Na vizinha Macaé, a realidade é outra. A cidade tem problemas típicos de metrópoles e os desafios são enormes, mesmo recebendo R$ 500 milhões por ano com royalties - um terço do orçamento anual de R$ 1,5 bilhão. Se este recurso acabar de repente, então, pode ser criado o caos, diz o prefeito Dr. Aluízio (PV).

- Macaé não procurou ser um polo petrolífero, foi o petróleo que escolheu Macaé. E, por muito tempo, a relação entre a cidade e essa indústria, que por natureza é espaçosa, foi ruim. Mas agora queremos dar um ganho efetivo para a população - disse o prefeito da cidade que mais que dobrou de população em 20 anos.

A cidade não tem nem um litro sequer de esgoto tratado e o custo de vida é comparável ao da Zona Sul do Rio. Hospitais vivem lotados. Mas um dos mais visíveis problemas é a mobilidade, agravada pela migração diária de 40 mil pessoas de Campos dos Goytacazes e Rio das Ostras, que vão ao município trabalhar. Percorrer os 25 quilômetros entre Macaé e Rio das Ostras pode levar duas horas, o mesmo tempo que um maratonista gasta para correr 42 km.
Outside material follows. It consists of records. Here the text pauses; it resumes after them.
C-type lectin-like receptors (CLRs)
Organism: Homo sapiens
Source: scConnect, family

Members (7):
- CD209, CLEC12A, CLEC4A, CLEC4C, CLEC4E, CLEC6A, CLEC7A
MNXR168795: reaction in the MetaNetX namespace

Reaction: uridine + a 3'-end 2',3'-cyclophospho-uridine-RNA = a 3'-end uridylyl-uridine-RNA
Not balanced or not checked.
Compounds:
- uridine (MNXM1103104; chebi:16704), C9H12N2O6, charge 0, SMILES O=C1C=CN([C@@H]2O[C@H](CO)[C@@H](O)[C@H]2O)C(=O)N1
- a 3'-end 2',3'-cyclophospho-uridine-RNA (MNXM1563252; rheaG:17385)
- a 3'-end uridylyl-uridine-RNA (MNXM1563251; rheaG:17384)

The same reaction in each source database:
- Rhea 46052: a 3'-end uridylyl-uridine-RNA = a 3'-end 2',3'-cyclophospho-uridine-RNA + uridine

- A situação fica mais grave, pois o estado não investiu na região os royalties que recebeu. A estrada que liga Rio das Ostras a Macaé, a RJ-106, é a mais importante rodovia estadual do Rio e não recebe investimentos. A mais importante estrada fluminense é pior que a pior estrada paulista - compara o prefeito.
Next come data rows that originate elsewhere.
MNXR187578: mannosyl-oligosaccharide 1,2-alpha-mannosidase

Reaction: N(4)-(alpha-D-Man-(1->3)-[alpha-D-Man-(1->2)-alpha-D-Man-(1->3)-[alpha-D-Man-(1->2)-alpha-D-Man-(1->6)]-alpha-D-Man-(1->6)]-beta-D-Man-(1->4)-beta-D-GlcNAc-(1->4)-beta-D-GlcNAc)-L-Asn residue + H2O = beta-D-mannose + N(4)-(alpha-D-Man-(1->3)-[alpha-D-Man-(1->2)-alpha-D-Man-(1->3)-[alpha-D-Man-(1->6)]-alpha-D-Man-(1->6)]-beta-D-Man-(1->4)-beta-D-GlcNAc-(1->4)-beta-D-GlcNAc)-L-Asn residue
Mass and charge balanced.
Compounds:
- N(4)-(alpha-D-Man-(1->3)-[alpha-D-Man-(1->2)-alpha-D-Man-(1->3)-[alpha-D-Man-(1->2)-alpha-D-Man-(1->6)]-alpha-D-Man-(1->6)]-beta-D-Man-(1->4)-beta-D-GlcNAc-(1->4)-beta-D-GlcNAc)-L-Asn residue (MNXM62951; chebi:60640), C62H102N4O47*2, charge 0, SMILES [*]N[C@@H](CC(=O)N[C@@H]1O[C@H](CO)[C@@H](O[C@@H]2O[C@H](CO)[C@@H](O[C@@H]3O[C@H](CO[C@H]4O[C@H](CO[C@H]5O[C@H](CO)[C@@H](O)[C@H](O)[C@@H]5O[C@H]5O[C@H](CO)[C@@H](O)[C@H](O)[C@@H]5O)[C@@H](O)[C@H](O[C@H]5O[C@H](CO)[C@@H](O)[C@H](O)[C@@H]5O[C@H]5O[C@H](CO)[C@@H](O)[C@H](O)[C@@H]5O)[C@@H]4O)[C@@H](O)[C@H](O[C@H]4O[C@H](CO)[C@@H](O)[C@H](O)[C@@H]4O)[C@@H]3O)[C@H](O)[C@H]2NC(C)=O)[C@H](O)[C@H]1NC(C)=O)C([*])=O
- H2O (WATER; mnx:WATER), H2O, charge 0, SMILES [H]O[H]
- beta-D-mannose (MNXM731842; chebi:28563), C6H12O6, charge 0, SMILES OC[C@H]1O[C@@H](O)[C@@H](O)[C@@H](O)[C@@H]1O
- N(4)-(alpha-D-Man-(1->3)-[alpha-D-Man-(1->2)-alpha-D-Man-(1->3)-[alpha-D-Man-(1->6)]-alpha-D-Man-(1->6)]-beta-D-Man-(1->4)-beta-D-GlcNAc-(1->4)-beta-D-GlcNAc)-L-Asn residue (MNXM742296; chebi:139498), C56H92N4O42*2, charge 0, SMILES [*]N[C@@H](CC(=O)N[C@@H]1O[C@H](CO)[C@@H](O[C@@H]2O[C@H](CO)[C@@H](O[C@@H]3O[C@H](CO[C@H]4O[C@H](CO[C@H]5O[C@H](CO)[C@@H](O)[C@H](O)[C@@H]5O)[C@@H](O)[C@H](O[C@H]5O[C@H](CO)[C@@H](O)[C@H](O)[C@@H]5O[C@H]5O[C@H](CO)[C@@H](O)[C@H](O)[C@@H]5O)[C@@H]4O)[C@@H](O)[C@H](O[C@H]4O[C@H](CO)[C@@H](O)[C@H](O)[C@@H]4O)[C@@H]3O)[C@H](O)[C@H]2NC(C)=O)[C@H](O)[C@H]1NC(C)=O)C([*])=O
EC numbers: 3.2.1.113 (mannosyl-oligosaccharide 1,2-alpha-mannosidase)

The same reaction in each source database:
- MetaCyc RXN-18931: Man7(GlcNAc)2-[protein] (isomer 7A1,2B1,2) + H2O => Man6(GlcNAc)2-[protein] (isomer 6A1,2B2) + beta-D-mannopyranose
- ModelSEED rxn47678: H2O + Man7GlcNAc2-protein-A12B12 = beta-D-Mannose + Man6-GlcNAc2-protein-A12B2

Há quem tema que, sem os recursos do petróleo, a população das cidades vizinhas superlote ainda mais os serviços públicos da cidade, que diferentemente das outras não vive só de royalties. Ela sedia indústrias petrolíferas, gerando riqueza e outros impostos.
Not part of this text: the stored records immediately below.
Couvineau, P.; de Almeida, H.; Maigret, B.; Llorens-Cortes, C.; Iturrioz, X. Involvement of arginine 878 together with Ca2+ in mouse aminopeptidase A substrate specificity for N-terminal acidic amino-acid residues (2017), PLoS ONE, 12, e0184237 .
Organisms: Mus musculus
Protein: Enpep (P16406)
Natural substrates and products: angiotensin II + H2O -> angiotensin III + L-Asp; cholecystokinin-8 + H2O -> ?
Substrates and products: alpha-L-aspartate-beta-naphthylamide + H2O -> L-aspartate + beta-naphthylamine (high activity); alpha-L-glutamyl-beta-naphthylamide + H2O -> L-glutamine + beta-naphthylamine (best substrate); L-alanine-beta-naphthylamide + H2O -> L-alanine + beta-naphthylamine (low activity); L-lysine-beta-naphthylamide + H2O -> L-lysine + beta-naphthylamine (low activity); enzyme APA cleaves the N-terminal glutamyl or aspartyl residue from peptide substrates
Metals and ions: Ca2+ (localized at the bottom of the S1 subsite, activates the enzyme and plays a key role of Arg878 together with Ca2 + in APA substrate specificity for N-terminal acidic amino acid residues by ensuring the optimal positioning of acidic substrates during catalysis. The Ca2+ atom interacts with the acidic side chains of Asp213 and Asp218, the carbonyl group of Glu215 and three water molecules, one of them being engaged in a hydrogen bond with the negatively charged carboxylate side chains of the inhibitors. Ca2+ activation profile of purified recombinant wild-type and mutated His-mAPAs, using an acidic substrate alpha-L-glutamyl-beta-naphthylamide, overview. Enzyme residue Arg878 does not contribute to Ca2+ binding in the S1 subsite); Zn2+ (a zinc metalloprotease, Zn2+ atom is coordinated by the two histidine residues, His385 and His389, of the HEXXH motif, a water molecule, Glu408 of the WLNEG motif and either by one of the oxygen atoms of the phosphate of GluPO3H2, three-dimensional structure modelling)
Inhibitors (-): (4R)-4-amino-5-sulfanylpentanoic acid (a linear competitive inhibitor); (S)-3-amino-4-mercapto-butyl sulfonic acid (i.e. EC33, a selective APA inhibitor, docking analysis in the presence of Ca2+, the ligand interacts with S1 subsite of Arg-878 in murine APA, three-dimensional structure modelling reavealing a change in the volume of the S1 subsite, which may impair the binding and/or the optimal positioning of the substrate in the active site as well as its hydrolysis, overview); 2,6-diaminohexane-1-thiol (a linear competitive inhibitor); 4-amino-4-phosphonobutyric acid (a specific and selective APA inhibitor, a linear competitive inhibitor); methionine-thiol (a linear competitive inhibitor); ligand docking study and molecular dynamics simulations with wild-type and mutant enzymes, overview
Ki: 0.000074 mM for 4-amino-4-phosphonobutyric acid (pH 7.4, temperature not specified in the publication, recombinant His-tagged wild-type enzyme, with 4 mM Ca2+); 0.000118 mM for 2,6-diaminohexane-1-thiol (pH 7.4, temperature not specified in the publication, recombinant His-tagged mutant R878A); 0.000268 mM for (S)-3-amino-4-mercapto-butyl sulfonic acid (pH 7.4, temperature not specified in the publication, recombinant His-tagged wild-type enzyme, with 4 mM Ca2+); 0.000314 mM for (4R)-4-amino-5-sulfanylpentanoic acid (pH 7.4, temperature not specified in the publication, recombinant His-tagged wild-type enzyme, with 4 mM Ca2+); 0.000317 mM for 2,6-diaminohexane-1-thiol (pH 7.4, temperature not specified in the publication, recombinant His-tagged wild-type enzyme); 0.000378 mM for 2,6-diaminohexane-1-thiol (pH 7.4, temperature not specified in the publication, recombinant His-tagged mutant R878K); 0.000475 mM for methionine-thiol (pH 7.4, temperature not specified in the publication, recombinant His-tagged mutant R878A); 0.000619 mM for 4-amino-4-phosphonobutyric acid (pH 7.4, temperature not specified in the publication, recombinant His-tagged mutant R878K, with 4 mM Ca2+); 0.00075 mM for methionine-thiol (pH 7.4, temperature not specified in the publication, recombinant His-tagged wild-type enzyme); 0.00125 mM for methionine-thiol (pH 7.4, temperature not specified in the publication, recombinant His-tagged mutant R878K); 0.00152 mM for (S)-3-amino-4-mercapto-butyl sulfonic acid (pH 7.4, temperature not specified in the publication, recombinant His-tagged mutant R878K, with 4 mM Ca2+); 0.00157 mM for (4R)-4-amino-5-sulfanylpentanoic acid (pH 7.4, temperature not specified in the publication, recombinant His-tagged wild-type enzyme); 0.00172 mM for (4R)-4-amino-5-sulfanylpentanoic acid (pH 7.4, temperature not specified in the publication, recombinant His-tagged mutant R878A); 0.002 mM for (S)-3-amino-4-mercapto-butyl sulfonic acid (pH 7.4, temperature not specified in the publication, recombinant His-tagged mutant R878A, with 4 mM Ca2+); 0.00322 mM for methionine-thiol (pH 7.4, temperature not specified in the publication, recombinant His-tagged mutant R878A); 0.00514 mM for methionine-thiol (pH 7.4, temperature not specified in the publication, recombinant His-tagged mutant R878K); 0.0065 mM for 4-amino-4-phosphonobutyric acid (pH 7.4, temperature not specified in the publication, recombinant His-tagged mutant R878A, with 4 mM Ca2+); 0.00751 mM for 2,6-diaminohexane-1-thiol (pH 7.4, temperature not specified in the publication, recombinant His-tagged mutant R878A, with 4 mM Ca2+); 0.00918 mM for methionine-thiol (pH 7.4, temperature not specified in the publication, recombinant His-tagged wild-type enzyme, with 4 mM Ca2+); 0.01 mM for (4R)-4-amino-5-sulfanylpentanoic acid (pH 7.4, temperature not specified in the publication, recombinant His-tagged mutant R878K); 0.0134 mM for 2,6-diaminohexane-1-thiol (pH 7.4, temperature not specified in the publication, recombinant His-tagged wild-type enzyme, with 4 mM Ca2+); 0.0139 mM for 2,6-diaminohexane-1-thiol (pH 7.4, temperature not specified in the publication, recombinant His-tagged mutant R878K, with 4 mM Ca2+)
KM: Michaelis-Menten kinetics; 0.0391 mM for alpha-L-glutamyl-beta-naphthylamide (pH 7.4, temperature not specified in the publication, recombinant His-tagged wild-type enzyme, with 4 mM Ca2+); 0.165 mM for alpha-L-glutamyl-beta-naphthylamide (pH 7.4, temperature not specified in the publication, recombinant His-tagged wild-type enzyme); 0.221 mM for alpha-L-glutamyl-beta-naphthylamide (pH 7.4, temperature not specified in the publication, recombinant His-tagged mutant R878A, with 4 mM Ca2+); 0.269 mM for alpha-L-glutamyl-beta-naphthylamide (pH 7.4, temperature not specified in the publication, recombinant His-tagged mutant R878K, with 4 mM Ca2+); 1.5 mM for alpha-L-glutamyl-beta-naphthylamide (pH 7.4, temperature not specified in the publication, recombinant His-tagged mutant R878A); 12.5 mM for alpha-L-glutamyl-beta-naphthylamide (pH 7.4, temperature not specified in the publication, recombinant His-tagged mutant R878K)
kcat: 3.12 s-1 for alpha-L-glutamyl-beta-naphthylamide (pH 7.4, temperature not specified in the publication, recombinant His-tagged mutant R878K); 4.95 s-1 for alpha-L-glutamyl-beta-naphthylamide (pH 7.4, temperature not specified in the publication, recombinant His-tagged mutant R878A); 13.9 s-1 for alpha-L-glutamyl-beta-naphthylamide (pH 7.4, temperature not specified in the publication, recombinant His-tagged wild-type enzyme); 22.4 s-1 for alpha-L-glutamyl-beta-naphthylamide (pH 7.4, temperature not specified in the publication, recombinant His-tagged mutant R878A, with 4 mM Ca2+); 81.7 s-1 for alpha-L-glutamyl-beta-naphthylamide (pH 7.4, temperature not specified in the publication, recombinant His-tagged wild-type enzyme, with 4 mM Ca2+); 135 s-1 for alpha-L-glutamyl-beta-naphthylamide (pH 7.4, temperature not specified in the publication, recombinant His-tagged mutant R878K, with 4 mM Ca2+)
kcat/KM: 0.3 mM-1 s-1 for alpha-L-glutamyl-beta-naphthylamide (pH 7.4, temperature not specified in the publication, recombinant His-tagged mutant R878K); 3.3 mM-1 s-1 for alpha-L-glutamyl-beta-naphthylamide (pH 7.4, temperature not specified in the publication, recombinant His-tagged mutant R878A); 84.3 mM-1 s-1 for alpha-L-glutamyl-beta-naphthylamide (pH 7.4, temperature not specified in the publication, recombinant His-tagged wild-type enzyme); 102 mM-1 s-1 for alpha-L-glutamyl-beta-naphthylamide (pH 7.4, temperature not specified in the publication, recombinant His-tagged mutant R878A, with 4 mM Ca2+); 502 mM-1 s-1 for alpha-L-glutamyl-beta-naphthylamide (pH 7.4, temperature not specified in the publication, recombinant His-tagged mutant R878K, with 4 mM Ca2+); 2090 mM-1 s-1 for alpha-L-glutamyl-beta-naphthylamide (pH 7.4, temperature not specified in the publication, recombinant His-tagged wild-type enzyme, with 4 mM Ca2+)
Function: malfunction (mutagenic replacement of Arg-878 with an alanine or a lysine residue decreases the affinity of the recombinant enzymes for the acidic substrate, alpha-L-glutamyl-beta-naphthylamide, with a slight decrease in substrate hydrolysis velocity either with or without Ca2+. In the absence of Ca2+, the mutations modify the substrate specificity of enzyme APA for the acidic substrate. The mutated enzymes hydrolyse more efficiently basic and neutral substrates, although the addition of Ca2+ partially restores the acidic substrate specificity); residue Arg878 together with Ca2+ is responsible in mouse aminopeptidase A for the substrate specificity for N-terminal acidic amino-acid residues by ensuring the optimal positioning of acidic substrates during catalysis. Docking and molecular dynamics simulations using the crystal structure of human aminopeptidase A complexed with Glu and Ca2+, PDB ID 4KXD, overview; physiological function (aminopeptidase A (APA) is a membrane-bound zinc metalloprotease cleaving, in the brain, the N-terminal aspartyl residue of angiotensin II to generate angiotensin III, which exerts a tonic stimulatory effect on the control of blood pressure in hypertensive animals)
Localisation: membrane (membrane-bound)
Source tissue: brain
Variants: Ca2+ activation profile of purified recombinant wild-type and mutated His-mAPAs, using an acidic substrate alpha-L-glutamyl-beta-naphthylamide, overview; R878A (site-directed mutagenesis, the mutant shows decreased affinity for the acidic substrate, alpha-L-glutamyl-beta-naphthylamide, with a slight decrease in substrate hydrolysis velocity either with or without Ca2+ compared to the wild-type enzyme. Analysis of the 3D models of the Arg878 mutated APAs reveals a change in the volume of the S1 subsite, which may impair the binding and/or the optimal positioning of the substrate in the active site as well as its hydrolysis); R878K (site-directed mutagenesis, the mutant shows decreased affinity for the acidic substrate, alpha-L-glutamyl-beta-naphthylamide, with a slight decrease in substrate hydrolysis velocity either with or without Ca2+ compared to the wild-type enzyme. Analysis of the 3D models of the Arg878 mutated APAs reveals a change in the volume of the S1 subsite, which may impair the binding and/or the optimal positioning of the substrate in the active site as well as its hydrolysis)
Subunits: homodimer (2 * 80000); aminopeptidase A (APA) is a 160 kDa homodimeric type II Zn2+ membrane-bound aminopeptidase
Molecular weight: 160000 Da
pH optimum: 7.4 (assay at)
Cloning: recombinant expression of His-tagged wild-type and mutant enzymes in CHO-K1 cells
Purification: recombinant His-tagged wild-type and mutant enzymes from CHO-K1 cells by Co2+ affinity chromatography
Application: drug development (development of potent and selective APA inhibitors crossing the blood-brain barrier after oral administration for use as centrally-acting antihypertensive agents)
Names used: aminopeptidase A; APA; ENPEP; mAPA; type II Zn2+ membrane-bound aminopeptidase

- Ainda vemos falhas políticas que pioram a situação, investimento errados - afirmou o servidor municipal Álvaro Coutinho, de 67 anos.

Especialistas contam que os administradores não estavam preparados para o petróleo. Além de não preverem com exatidão os impactos esperados, não conseguiram eleger prioridades.

- Houve problemas de gestão em algumas cidades, até bem intencionadas. Houve falha de orientação. E houve, sim, casos de corrupção. No entanto, há uma maior consciência de gerência na região, com cidades fazendo planos diretores - afirma José Luis Vianna da Cruz, professor da UFF em Campos, onde a prefeitura começa a resolver o déficit habitacional.

Já Paraty não quer repetir os erros que viveu com a explosão demográfica na época da construção das usinas nucleares em Angra. E Rio das Ostras, que já sofreu com o estigma de desperdiçar recursos em praças com revestimento em porcelanato, melhorou a educação:

- A gente vai se aperfeiçoando, eu mesmo fiz uma pós em gestão pública. Mas é muito difícil administrar uma cidade que ganha mil moradores por mês, temos que ter sempre as matrículas escolares abertas, por exemplo - conta Alcebíades Sabino (PSC), prefeito de Rio das Ostras, que está no terceiro mandato e foi responsável pela polêmica obra na praça.